[Stored items]
--
Cardiolipin Biosynthesis CL(i-12:0/i-15:0/i-14:0/i-16:0) (SMP0052186, PW053094)

Organism: Homo sapiens
Category: Metabolite Pathway / Disease

Reactions
1. NADH + Dihydroxyacetone phosphate + Hydrogen Ion => NAD + Glycerol 3-phosphate; catalysed by Glycerol-3-phosphate dehydrogenase [NAD(+)], cytoplasmic (GPD1)
2. Isododecanoyl-CoA + Glycerol 3-phosphate => Coenzyme A + LPA(i-12:0/0:0); catalysed by Glycerol-3-phosphate acyltransferase 1, mitochondrial (GPAM)
3. LPA(i-12:0/0:0) + Isopentadecanoyl-CoA => Coenzyme A + PA(i-12:0/i-15:0); catalysed by 1-acyl-sn-glycerol-3-phosphate acyltransferase epsilon (AGPAT5)
4. Cytidine triphosphate + PA(i-12:0/i-15:0) => Pyrophosphate + CDP-DG(i-12:0/i-15:0); catalysed by Phosphatidate cytidylyltransferase 2 (CDS2); EC 2.7.7.41
5. Glycerol 3-phosphate + CDP-DG(i-12:0/i-15:0) => PGP(i-12:0/i-15:0) + Cytidine monophosphate; catalysed by CDP-diacylglycerol--glycerol-3-phosphate 3-phosphatidyltransferase, mitochondrial (PGS1); EC 2.7.8.5
6. PGP(i-12:0/i-15:0) + Water => PG(i-12:0/i-15:0) + Phosphate; catalysed by Phosphatidylglycerophosphatase and protein-tyrosine phosphatase 1 (PTPMT1)
7. CDP-DG(i-14:0/i-16:0) + PG(i-12:0/i-15:0) => Cytidine monophosphate + CL(i-12:0/i-15:0/i-14:0/i-16:0); catalysed by Cardiolipin synthase (CRLS1)

Linked pathways
Glycolysis via Dihydroxyacetone phosphate

Proteins
Phosphatidate cytidylyltransferase 2 (CDS2, O95674); Cardiolipin synthase (CRLS1, Q9UJA2); CDP-diacylglycerol--glycerol-3-phosphate 3-phosphatidyltransferase, mitochondrial (PGS1, Q32NB8); Glycerol-3-phosphate acyltransferase 1, mitochondrial (GPAM, Q9HCL2); Glycerol-3-phosphate dehydrogenase [NAD(+)], cytoplasmic (GPD1, P21695); Phosphatidylglycerophosphatase and protein-tyrosine phosphatase 1 (PTPMT1, Q8WUK0); 1-acyl-sn-glycerol-3-phosphate acyltransferase epsilon (AGPAT5, Q9NUQ2)

Metabolites
CDP-DG(i-12:0/i-15:0); CDP-DG(i-14:0/i-16:0); CL(i-12:0/i-15:0/i-14:0/i-16:0); Coenzyme A; Cytidine monophosphate; Cytidine triphosphate; Dihydroxyacetone phosphate; Glycerol 3-phosphate; Hydrogen Ion; Isododecanoyl-CoA; Isopentadecanoyl-CoA; LPA(i-12:0/0:0); NAD; NADH; PA(i-12:0/i-15:0); PG(i-12:0/i-15:0); PGP(i-12:0/i-15:0); Phosphate; Pyrophosphate; Water

Description
Cardiolipin (CL) is an important component of the inner mitochondrial membrane where it constitutes about 20% of the total lipid composition. It is essential for the optimal function of numerous enzymes that are involved in mitochondrial energy metabolism. (Wikipedia) Cardiolipin biosynthesis occurs mainly in the mitochondria, but there also exists an alternative synthesis route for CDP-diacylglycerol that takes place in the endoplasmic reticulum. This second route may supplement this pathway. All membrane-localized enzymes are coloured dark green in the image. First, dihydroxyacetone phosphate (or glycerone phosphate) from glycolysis is used by the cytosolic enzyme glycerol-3-phosphate dehydrogenase [NAD(+)] to synthesize sn-glycerol 3-phosphate. Second, the mitochondrial outer membrane enzyme glycerol-3-phosphate acyltransferase esterifies an acyl-group to the sn-1 position of sn-glycerol 3-phosphate to form 1-acyl-sn-glycerol 3-phosphate (lysophosphatidic acid or LPA). Third, the enzyme 1-acyl-sn-glycerol-3-phosphate acyltransferase converts LPA into phosphatidic acid (PA or 1,2-diacyl-sn-glycerol 3-phosphate) by esterifying an acyl-group to the sn-2 position of the glycerol backbone. PA is then transferred to the inner mitochondrial membrane to continue cardiolipin synthesis. Fourth, magnesium-dependent phosphatidate cytidylyltransferase catalyzes the conversion of PA into CDP-diacylglycerol. Fifth, CDP-diacylglycerol--glycerol-3-phosphate 3-phosphatidyltransferase synthesizes phosphatidylglycerophosphate (PGP). Sixth, phosphatidylglycerophosphatase and protein-tyrosine phosphatase dephosphorylates PGP to form phosphatidylglycerol (PG). Last, cardiolipin synthase catalyzes the synthesis of cardiolipin by transferring a phosphatidyl group from a second CDP-diacylglycerol to PG. It requires a divalent metal cation cofactor. Newly synthesized cardiolipins undergo remodeling, a process carried out by the enzyme tafazzin. A mutated tafazzin gene disrupts this post-synthetic remodeling and causes Barth syndrome (BTHS), an X-linked human disease (PMID: 16973164). BTHS patients seem to lack acyl specificity and consequently, many potential cardiolipin species can exist (PMID: 16226238).

References
PMID 16678169, PMID 21173190, PMID 22409430, PMID 18238778, PMID 16460752, PMID 24549054, PMID 7772607, PMID 14702039, PMID 17974005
--
About this task:
Would you transcribe every entry exactly?

Written response:
Cardiolipin Biosynthesis CL(i-12:0/i-15:0/i-14:0/i-16:0) (SMP0052186, PW053094)

Organism: Homo sapiens
Category: Metabolite Pathway / Disease

Reactions
1. NADH + Dihydroxyacetone phosphate + Hydrogen Ion => NAD + Glycerol 3-phosphate; catalysed by Glycerol-3-phosphate dehydrogenase [NAD(+)], cytoplasmic (GPD1)
2. Isododecanoyl-CoA + Glycerol 3-phosphate => Coenzyme A + LPA(i-12:0/0:0); catalysed by Glycerol-3-phosphate acyltransferase 1, mitochondrial (GPAM)
3. LPA(i-12:0/0:0) + Isopentadecanoyl-CoA => Coenzyme A + PA(i-12:0/i-15:0); catalysed by 1-acyl-sn-glycerol-3-phosphate acyltransferase epsilon (AGPAT5)
4. Cytidine triphosphate + PA(i-12:0/i-15:0) => Pyrophosphate + CDP-DG(i-12:0/i-15:0); catalysed by Phosphatidate cytidylyltransferase 2 (CDS2); EC 2.7.7.41
5. Glycerol 3-phosphate + CDP-DG(i-12:0/i-15:0) => PGP(i-12:0/i-15:0) + Cytidine monophosphate; catalysed by CDP-diacylglycerol--glycerol-3-phosphate 3-phosphatidyltransferase, mitochondrial (PGS1); EC 2.7.8.5
6. PGP(i-12:0/i-15:0) + Water => PG(i-12:0/i-15:0) + Phosphate; catalysed by Phosphatidylglycerophosphatase and protein-tyrosine phosphatase 1 (PTPMT1)
7. CDP-DG(i-14:0/i-16:0) + PG(i-12:0/i-15:0) => Cytidine monophosphate + CL(i-12:0/i-15:0/i-14:0/i-16:0); catalysed by Cardiolipin synthase (CRLS1)

Linked pathways
Glycolysis via Dihydroxyacetone phosphate

Proteins
Phosphatidate cytidylyltransferase 2 (CDS2, O95674); Cardiolipin synthase (CRLS1, Q9UJA2); CDP-diacylglycerol--glycerol-3-phosphate 3-phosphatidyltransferase, mitochondrial (PGS1, Q32NB8); Glycerol-3-phosphate acyltransferase 1, mitochondrial (GPAM, Q9HCL2); Glycerol-3-phosphate dehydrogenase [NAD(+)], cytoplasmic (GPD1, P21695); Phosphatidylglycerophosphatase and protein-tyrosine phosphatase 1 (PTPMT1, Q8WUK0); 1-acyl-sn-glycerol-3-phosphate acyltransferase epsilon (AGPAT5, Q9NUQ2)

Metabolites
CDP-DG(i-12:0/i-15:0); CDP-DG(i-14:0/i-16:0); CL(i-12:0/i-15:0/i-14:0/i-16:0); Coenzyme A; Cytidine monophosphate; Cytidine triphosphate; Dihydroxyacetone phosphate; Glycerol 3-phosphate; Hydrogen Ion; Isododecanoyl-CoA; Isopentadecanoyl-CoA; LPA(i-12:0/0:0); NAD; NADH; PA(i-12:0/i-15:0); PG(i-12:0/i-15:0); PGP(i-12:0/i-15:0); Phosphate; Pyrophosphate; Water

Description
Cardiolipin (CL) is an important component of the inner mitochondrial membrane where it constitutes about 20% of the total lipid composition. It is essential for the optimal function of numerous enzymes that are involved in mitochondrial energy metabolism. (Wikipedia) Cardiolipin biosynthesis occurs mainly in the mitochondria, but there also exists an alternative synthesis route for CDP-diacylglycerol that takes place in the endoplasmic reticulum. This second route may supplement this pathway. All membrane-localized enzymes are coloured dark green in the image. First, dihydroxyacetone phosphate (or glycerone phosphate) from glycolysis is used by the cytosolic enzyme glycerol-3-phosphate dehydrogenase [NAD(+)] to synthesize sn-glycerol 3-phosphate. Second, the mitochondrial outer membrane enzyme glycerol-3-phosphate acyltransferase esterifies an acyl-group to the sn-1 position of sn-glycerol 3-phosphate to form 1-acyl-sn-glycerol 3-phosphate (lysophosphatidic acid or LPA). Third, the enzyme 1-acyl-sn-glycerol-3-phosphate acyltransferase converts LPA into phosphatidic acid (PA or 1,2-diacyl-sn-glycerol 3-phosphate) by esterifying an acyl-group to the sn-2 position of the glycerol backbone. PA is then transferred to the inner mitochondrial membrane to continue cardiolipin synthesis. Fourth, magnesium-dependent phosphatidate cytidylyltransferase catalyzes the conversion of PA into CDP-diacylglycerol. Fifth, CDP-diacylglycerol--glycerol-3-phosphate 3-phosphatidyltransferase synthesizes phosphatidylglycerophosphate (PGP). Sixth, phosphatidylglycerophosphatase and protein-tyrosine phosphatase dephosphorylates PGP to form phosphatidylglycerol (PG). Last, cardiolipin synthase catalyzes the synthesis of cardiolipin by transferring a phosphatidyl group from a second CDP-diacylglycerol to PG. It requires a divalent metal cation cofactor. Newly synthesized cardiolipins undergo remodeling, a process carried out by the enzyme tafazzin. A mutated tafazzin gene disrupts this post-synthetic remodeling and causes Barth syndrome (BTHS), an X-linked human disease (PMID: 16973164). BTHS patients seem to lack acyl specificity and consequently, many potential cardiolipin species can exist (PMID: 16226238).

References
PMID 16678169, PMID 21173190, PMID 22409430, PMID 18238778, PMID 16460752, PMID 24549054, PMID 7772607, PMID 14702039, PMID 17974005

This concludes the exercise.